● **What needs to be done**:
Return every line from the one with "- N-acetyl-D-mannosamine 6-phosphate(2-)" through the one with "- D-Fructose 6-phosphate", inclusive, exactly as it appears below.

● **Records for the task**:

One subsystem of AGORA2 Streptococcus pneumoniae GA16531, a genome-scale metabolic model of Streptococcus pneumoniae GA16531, version 2.01: 12 reactions and 15 genes.

- N-acetylneuraminate → N-acetyl-D-mannosamine + Pyruvate in the cytosol. N-Acetylneuraminate lyase (EC 4.1.3.3), encoded by SPAR40_RS10185 or SPAR40_RS11800.
- N-acetyl-D-mannosamine + ATP → N-acetyl-D-mannosamine 6-phosphate(2-) + ADP + H+ in the cytosol. N-Acetyl-D-Mannosamine Kinase (EC 2.7.1.60), encoded by SPAR40_RS14310 or SPAR40_RS11795 or SPAR40_RS10160.
- N-acetyl-D-mannosamine 6-phosphate(2-) ⇌ N-acetyl-D-glucosamine 6-phosphate(2-) in the cytosol. N-acetylmannosamine 6-phosphate epimerase (EC 5.1.3.9), encoded by SPAR40_RS11840.
- N-acetyl-D-glucosamine 6-phosphate(2-) + H2O → Acetate + D-Glucosamine 6-phosphate in the cytosol. N-Acetylglucosamine-6-Phosphate Deacetylase (EC 3.5.1.25), encoded by SPAR40_RS14945.
- D-Glucosamine 6-phosphate + H2O → D-Fructose 6-phosphate + Ammonium in the cytosol. Glucosamine-6-Phosphate Deaminase (EC 3.5.99.6), encoded by SPAR40_RS10505.
- D-Fructose 6-phosphate + L-glutamine → D-Glucosamine 6-phosphate + L-glutamate in the cytosol. Glutamine-Fructose-6-Phosphate Transaminase (EC 2.6.1.16), encoded by 760781.3.290.peg.
- N-acetylneuraminate + CTP → CMP-N-acetyl-beta-neuraminate(2-) + Diphosphate in the cytosol. CMP Sialic Acid Synthase (EC 2.7.7.43), encoded by SPAR40_RS10685.
- N-Acetyl-D-glucosamine 1-phosphate + H+ + UTP → Diphosphate + UDP-N-acetyl-alpha-D-glucosamine(2-) in the cytosol. UDP-N-Acetylglucosamine Diphosphorylase (EC 2.7.7.23), encoded by 760781.3.1015_5_4.peg.
- UDP-N-acetyl-alpha-D-glucosamine(2-) ⇌ UDP-N-acetyl-D-mannosamine in the cytosol. UDP-N-acetylglucosamine 2-epimerase (EC 5.1.3.14), no gene assigned.
- UDP-N-acetyl-D-mannosamine + Undecaprenyl diphospho N-acetyl-glucosamine ⇌ N-Acetyl-beta-D-mannosaminyl-1,4-N-acetyl-D- glucosaminyldiphosphoundecaprenol + H+ + UDP in the cytosol. beta-1,4-N-acetylmannosaminyltransferase (EC 2.4.1.187), no gene assigned.
- UDP-N-acetyl-alpha-D-glucosamine(2-) ⇌ UDP-N-acetyl-D-galactosamine(2-) in the cytosol. UDP-N-Acetylglucosamine 4-Epimerase (EC 5.1.3.7), encoded by SPAR40_RS11440 or SPAR40_RS12770.
- Phosphoenolpyruvate + UDP-N-acetyl-alpha-D-glucosamine(2-) ⇌ phosphate + UDP-N-acetyl-3-O-(1-carboxyvinyl)-D-glucosamine in the cytosol. UDP-N-acetylglucosamine 1-carboxyvinyltransferase (EC 2.5.1.7), encoded by SPAR40_RS09100 or SPAR40_RS13370.

Subsystem: Aminosugar metabolism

● **Task solution**:
- N-acetyl-D-mannosamine 6-phosphate(2-) ⇌ N-acetyl-D-glucosamine 6-phosphate(2-) in the cytosol. N-acetylmannosamine 6-phosphate epimerase (EC 5.1.3.9), encoded by SPAR40_RS11840.
- N-acetyl-D-glucosamine 6-phosphate(2-) + H2O → Acetate + D-Glucosamine 6-phosphate in the cytosol. N-Acetylglucosamine-6-Phosphate Deacetylase (EC 3.5.1.25), encoded by SPAR40_RS14945.
- D-Glucosamine 6-phosphate + H2O → D-Fructose 6-phosphate + Ammonium in the cytosol. Glucosamine-6-Phosphate Deaminase (EC 3.5.99.6), encoded by SPAR40_RS10505.
- D-Fructose 6-phosphate + L-glutamine → D-Glucosamine 6-phosphate + L-glutamate in the cytosol. Glutamine-Fructose-6-Phosphate Transaminase (EC 2.6.1.16), encoded by 760781.3.290.peg.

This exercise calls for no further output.